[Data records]
A KEGG organism pathway
Organism: Latilactobacillus sakei subsp. sakei (Prokaryotes > Bacteria > Bacilli > Latilactobacillus)

Genes
- tagO (LCA_0490): Undecaprenyl-phosphate N-acetyl-glucosaminyl transferase [K02851; EC 2.7.8.33, 2.7.8.35]

This pathway is O-Antigen repeat unit biosynthesis - Latilactobacillus sakei subsp. sakei.
KEGG pathway lsa00542
Class: Metabolism > Glycan biosynthesis and metabolism
Clade-specific metabolism > Brassicaceae > glucosinolate biosynthesis > methylthioalkylmalate isomerase heterodimer > small subunit
Oryza sativa ssp. japonica, MapMan bin assignment (PLAZA 5.0)

Identifier: 30.1.1.3.2
Parent terms: is a Clade-specific metabolism > Brassicaceae > glucosinolate biosynthesis > methylthioalkylmalate isomerase heterodimer

Genes assigned to this bin (1):
- LOC4330192 (3-isopropylmalate dehydratase small subunit 1)
EMBL GEMs Brevundimonas viscosa CGMCC 1 10683: Membrane Metabolism
Organism: Brevundimonas viscosa CGMCC 1 10683
10 reactions and 1 gene.
The model file names no subsystems; reactions are grouped by the subsystem or pathway that their identifiers have in BiGG, VMH, KEGG or MetaCyc.

1. FASm220
   3 H+ + (S)-Methylmalonyl-CoA + 2 NADPH + Arachidic acid → CO2 + CoA + H2O + 2 NADP+ + Methyl behenic acid  (cytosol)
   Genes: WP_092307252.1

2. FASm240
   3 H+ + (S)-Methylmalonyl-CoA + 2 NADPH + Methyl behenic acid → CO2 + CoA + H2O + 2 NADP+ + Dimethyl lignoceric acid  (cytosol)
   Genes: WP_092307252.1

3. FASm260
   3 H+ + (S)-Methylmalonyl-CoA + 2 NADPH + Dimethyl lignoceric acid → CO2 + CoA + H2O + 2 NADP+ + Tri-methyl hexacosanoate  (cytosol)
   Genes: WP_092307252.1

4. FASm280
   3 H+ + (S)-Methylmalonyl-CoA + 2 NADPH + Tri-methyl hexacosanoate → CO2 + CoA + H2O + 2 NADP+ + Tetra-methyl octacosanoate  (cytosol)
   Genes: WP_092307252.1

5. PDIMAS
   2 H+ + 2 Tetra-methyl octacosanoate + Phthiocerol A → 2 H2O + Phthiocerol dimycocerosate A (Mtb)  (cytosol)

6. GGLUCT2
   5 L Glutamyl L alanine → L-Alanine + 5-Oxoproline  (cytosol)

7. PREPTHS
   14 H+ + 2 Malonyl-CoA + 2 (S)-Methylmalonyl-CoA + 10 NADPH + Eicosanoyl-ACP (n-C20:0) → 2 CO2 + 4 CoA + 5 H2O + 10 NADP+ + Phthiocerol precursor bound ACP  (cytosol)

8. PREPHACPH
   H2O + Phthiocerol precursor bound ACP → Acyl carrier protein + H+ + Phthiocerol precursor  (cytosol)

9. PHTHDLS
   H+ + Phthiocerol precursor → CO2 + Phthiodolone  (cytosol)

10. PHTHS
   S-Adenosyl-L-methionine + NADPH + Phthiodolone → S-Adenosyl-L-homocysteine + NADP+ + Phthiocerol A  (cytosol)
MapMan bin: Secondary metabolism > terpenoids > carotenoid biosynthesis > xanthophylls > neoxanthin synthase (ABA4)
Species: Oryza sativa ssp. japonica
Database: MapMan bin assignment (PLAZA 5.0)
Identifier: 9.1.6.2.4
Parent terms: is a Secondary metabolism > terpenoids > carotenoid biosynthesis > xanthophylls

Genes assigned to this bin (1):
- MHZ4 (protein MAO HUZI 4, chloroplastic-like)
Organism: Petunia axillaris
Source: MapMan bin assignment (PLAZA 5.0)

Genes assigned to this bin (5):
Peaxi162Scf00916g00111, Peaxi162Scf00916g00008, Peaxi162Scf00685g00066, Peaxi162Scf00916g00007, Peaxi162Scf00685g00082

MapMan bin: Nutrient uptake > nitrogen assimilation > systemic nitrogen signalling > signalling polypeptide (CEP)
Identifier: 25.1.1.1
Parent terms: is a Nutrient uptake > nitrogen assimilation > systemic nitrogen signalling
# LRRIQ3
Organism: Homo sapiens
Evidence: text mining, prediction, high-throughput screens or automatic expansion of pathway diagrams; not curated as such by hand
Identifier: A6PVS8
Protein name: Leucine-rich repeat and IQ domain-containing protein 3

Text-mined or predicted regulation:
TP53 (Cellular tumor antigen p53) regulates transcription of LRRIQ3 [PAZAR, DoRothEA confidence D; PMID 21394211]
Transcription factors without a cited paper, each regulates transcription of LRRIQ3: CTCF, E2F1 [PAZAR, DoRothEA confidence D]; FOXJ2, PAX8 [ReMap, DoRothEA confidence D]
Riboflavin metabolism in Nitratireductor pacificus pht 3B
Subsystem of EMBL GEMs Nitratireductor pacificus pht 3B, a genome-scale metabolic model of Nitratireductor pacificus pht 3B. It holds 3 reactions and 3 genes.
The model file names no subsystems; reactions are grouped by the subsystem or pathway that their identifiers have in BiGG, VMH, KEGG or MetaCyc.

reaction | equation | compartment | EC | gene rule | PMID
ACP1 FMN | FMN + H2O → Phosphate + Riboflavin | cytosol | 3.1.3.2 | WP_040677384.1 | -
GTP cyclohydrolase II | GTP + 3 H2O → Formate + 2 H+ + Diphosphate + 2 5 Diamino 6 hydroxy 4 5 phosphoribosylamino pyrimidine | cytosol | - | WP_008595378.1 | -
Diaminohydroxyphosphoribosylaminopyrimidine deaminase | H+ + H2O + 2 5 Diamino 6 hydroxy 4 5 phosphoribosylamino pyrimidine → 5-Amino-6-(5'-phosphoribosylamino)uracil + Ammonium | cytosol | - | WP_008594204.1 | -

Genes: WP_040677384.1, WP_008594204.1, WP_008595378.1
Organism: Daucus carota
Source: MapMan bin assignment (PLAZA 5.0)

Genes assigned to this bin (1):
- DCAR_023873

MapMan bin: RNA processing > organelle machinery > pre-mRNA splicing > mitochondrial RNA splicing > splicing factor (RUG3)
Identifier: 16.11.4.2.2
Parent terms: is a RNA processing > organelle machinery > pre-mRNA splicing > mitochondrial RNA splicing
Sp_085781z3039, Sp_085781z3040, Sp_085981z3047, Sp_085991z3051, Sp_085991z3052, Sp_085991z3053, Sp_086010_wpnh, Sp_086041z3061, Sp_086761z3082, Sp_086980_wgdx, Sp_087151z3089, Sp_087280_zxro, Sp_087320_osjm, Sp_088350_spyx, Sp_088351z3118, Sp_088510_fdoz, Sp_088540_cthi, Sp_088940_ipna, Sp_088950_hqqn, Sp_089211z3139, Sp_089270_ftsr, Sp_089410_rmse, Sp_089460_aapt, Sp_090271z3177, Sp_090430_rhtn,
Sp_090971z3214, Sp_091110_trnh, Sp_091170_pyqs, Sp_091370_hwci, Sp_091440_qknz, Sp_091990_axks, Sp_092311z3265, Sp_092311z3266, Sp_092311z3276, Sp_092311z3277, Sp_092311z3278, Sp_092311z3280, Sp_092311z3283, Sp_092311z3284, Sp_092311z3285, Sp_092311z3286, Sp_092311z3288, Sp_092311z3289, Sp_092431z3298, Sp_092840_ushx, Sp_093620_imph, Sp_093641z3352, Sp_093691z3355, Sp_093700_wwof, Sp_093860_smfz,
Sp_094050_htue, Sp_094270_jera, Sp_094481z3380, Sp_094541z3385, Sp_094600_ngrt, Sp_094630_xhhn, Sp_095541z3424, Sp_095610_fqnu, Sp_095750_pgrp, Sp_095900_cyiz, Sp_096560_khto, Sp_096720_tgee, Sp_096731z3459, Sp_096781z3463, Sp_096981z3476, Sp_097280_sxre, Sp_099511z3600, Sp_099590_hchz, Sp_100200_xhim, Sp_100530_woqq, Sp_100810_chyc, Sp_100850_icij, Sp_101220_cqkg, Sp_101370_qdyw, Sp_101950_uymq,
Sp_102791z3724, Sp_103070_euzc, Sp_103430_zcmy, Sp_103580_oihw, Sp_103990_fyze, Sp_104550_oeqd, Sp_104591z3786, Sp_104990_ctnw, Sp_105050_qgjs, Sp_105520_dqoh, Sp_105580_ngso, Sp_105830_yqri, Sp_106170_fhfr, Sp_106621z3855, Sp_106930_iuyi, Sp_106961z3872, Sp_107011z3875, Sp_107211z3896, Sp_107211z3897, Sp_107211z3898, Sp_107211z3900, Sp_107211z3902, Sp_107211z3903, Sp_107211z3908, Sp_107211z3909,
Sp_107211z3910, Sp_107211z3914, Sp_107981z3978, Sp_107981z3984, Sp_107981z3985, Sp_107981z3988, Sp_107981z3990, Sp_107981z3992, Sp_107981z3994, Sp_108470_hhjh, Sp_108510_pedc, Sp_108600_gyrq, Sp_108801z4039, Sp_108820_jgjc, Sp_108830_hyuc, Sp_109051z4050, Sp_109280_fyyc, Sp_109371z4065, Sp_109710_fhsh, Sp_109770_gsnr, Sp_109930_qyzd, Sp_110560_ohtf, Sp_110601z4123, Sp_110931z4130, Sp_111021z4139,
Sp_111021z4140, Sp_111021z4143, Sp_111021z4144, Sp_111021z4145, Sp_111021z4146, Sp_111021z4150, Sp_111021z4151, Sp_111021z4152, Sp_111021z4154, Sp_111021z4155, Sp_111021z4157, Sp_111021z4165, Sp_111021z4166, Sp_111330_gtxi, Sp_111340_mopw, Sp_111381z4195, Sp_111591z4205, Sp_111700_hsfx, Sp_111710_gwmw, Sp_112280_pyyk, Sp_112530_htow, Sp_112570_eawc, Sp_112571z4248, Sp_112571z4249, Sp_112571z4250,
Sp_112571z4257, Sp_112571z4258, Sp_112571z4259, Sp_112571z4260, Sp_112571z4263, Sp_112571z4264, Sp_112571z4265, Sp_112631z4269, Sp_112900_htfa, Sp_113331z4305, Sp_113360_otkx, Sp_114140_xmgj, Sp_114280_igrk, Sp_114560_dore, Sp_114730_reqy, Sp_114920_omtz, Sp_115100_egpq, Sp_115131z4387, Sp_115141z4388, Sp_115400_zfso, Sp_115410_secy, Sp_115700_igye, Sp_115730_uyfu, Sp_115740_aqaa, Sp_115801z4409,
Sp_117201z4465, Sp_117601z4469, Sp_117960_tgio, Sp_118020_cnuz, Sp_118291z4509, Sp_118330_asnk, Sp_118710_dues, Sp_118720_doqw, Sp_118960_oopn, Sp_119501z4541, Sp_119751z4556, Sp_120240_wwkm, Sp_120800_gaum, Sp_121080_thqu, Sp_121150_etdz, Sp_121251z4609, Sp_121380_qfgc, Sp_121450_ixur, Sp_121831z4623, Sp_122230_wuut, Sp_122450_neft, Sp_122580_gdxx, Sp_122770_mfco, Sp_122900_mkjc, Sp_123810_twmu,
Sp_124160_mxyc, Sp_124320_mkxg, Sp_124340_pqut, Sp_124360_pdcp, Sp_125350_tjxn, Sp_125360_wakk, Sp_125370_nfns, Sp_125900_idac, Sp_126170_aoto, Sp_126411z4795, Sp_127351z4848, Sp_127351z4849, Sp_127351z4850, Sp_127890_pthg, Sp_128800_guxj, Sp_129010_fpak, Sp_129241z4914, Sp_129490_udou, Sp_129700_mytm, Sp_129710_tscq, Sp_129740_zedu, Sp_129790_sdim, Sp_130070_ygej, Sp_130240_jxjd, Sp_130581z4973,
Sp_130590_atax, Sp_130670_nnsj, Sp_130950_yqhm, Sp_131290_rjfh, Sp_131450_frwo, Sp_131660_dkyh, Sp_132511z5051, Sp_132590_yjgf, Sp_133040_zewt, Sp_133050_mfie, Sp_133100_zasx, Sp_133741z5106, Sp_134450_jzds, Sp_134690_agdq, Sp_135800_uiwu, Sp_136450_ctmc, Sp_136550_udsa, Sp_136920_axdy, Sp_137151z5246, Sp_137220_zkdn, Sp_137230_jwhm, Sp_137270_redw, Sp_137571z5261, Sp_137731z5264, Sp_137750_pqom,
Sp_138180_qpfo, Sp_138191z5278, Sp_138210_mznw, Sp_138211z5282, Sp_138671z5305, Sp_138700_rzmf, Sp_138920_snhz, Sp_138950_gnxt, Sp_139320_mmts, Sp_139521z5335, Sp_139540_nzqd, Sp_139601z5338, Sp_139811z5355, Sp_140900_hiso, Sp_140911z5429, Sp_140991z5433, Sp_141160_urtg, Sp_141640_jsyj, Sp_142090_cuqd, Sp_142301z5480, Sp_142830_cdpz, Sp_143381z5529, Sp_143381z5530, Sp_143450_awpy, Sp_143500_sfod,
Organism: Drosophila melanogaster
EC: 1.2.1.-; 1.2.1.88
Copies in the complex: 2

## Reactions catalysed
1-Pyrroline-5-carboxylic acid + NAD + 2 Water <=> L-Glutamic acid + NADH

Enzyme or complex: Delta-1-pyrroline-5-carboxylate dehydrogenase, mitochondrial (Delta-1-Pyrroline-5-carboxylate dehydrogenase 1, isoform A, P5CDh1, UniProt Q9VNX4)
338. phosphate transport, mitochondrion-mitochondrial membrane (reversible) (y003961_REV)
   phosphate [mitochondrial membrane] → phosphate [mitochondrion]
   Note: Modeling reaction required for intercellular transport, gene unknown

339. diphosphate transport, mitochondrion-mitochondrial membrane (reversible) (y003962_REV)
   diphosphate [mitochondrial membrane] → diphosphate [mitochondrion]
   Note: Modeling reaction required for intercellular transport, gene unknown

340. 1-acyl-sn-gylcerol-3-phosphate acyltransferase (arm) (arm_y000009)
   acyl-CoA + 1-acyl-sn-glycerol 3-phosphate → pmet_y000009  (lipid particle)
   Genes: YALI0E18964g or YALI0F10010g or YALI0D17534g

341. 1-acyl-sn-gylcerol-3-phosphate acyltransferase (No1) (y000009No1)
   2.0129e-05 prot_Q6C5D5 [cytoplasm] + pmet_y000009 [lipid particle] → CoA [lipid particle] + phosphatidate [lipid particle]
   Genes: YALI0E18964g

◆ HOW TO COMPLETE THIS TASK: Copy out only the lines running from the beginning of the data to the line with "- tagO (LCA_0490): Undecaprenyl-phosphate", both ends included.

◆ EXPECTED OUTPUT:
A KEGG organism pathway
Organism: Latilactobacillus sakei subsp. sakei (Prokaryotes > Bacteria > Bacilli > Latilactobacillus)

Genes
- tagO (LCA_0490): Undecaprenyl-phosphate N-acetyl-glucosaminyl transferase [K02851; EC 2.7.8.33, 2.7.8.35]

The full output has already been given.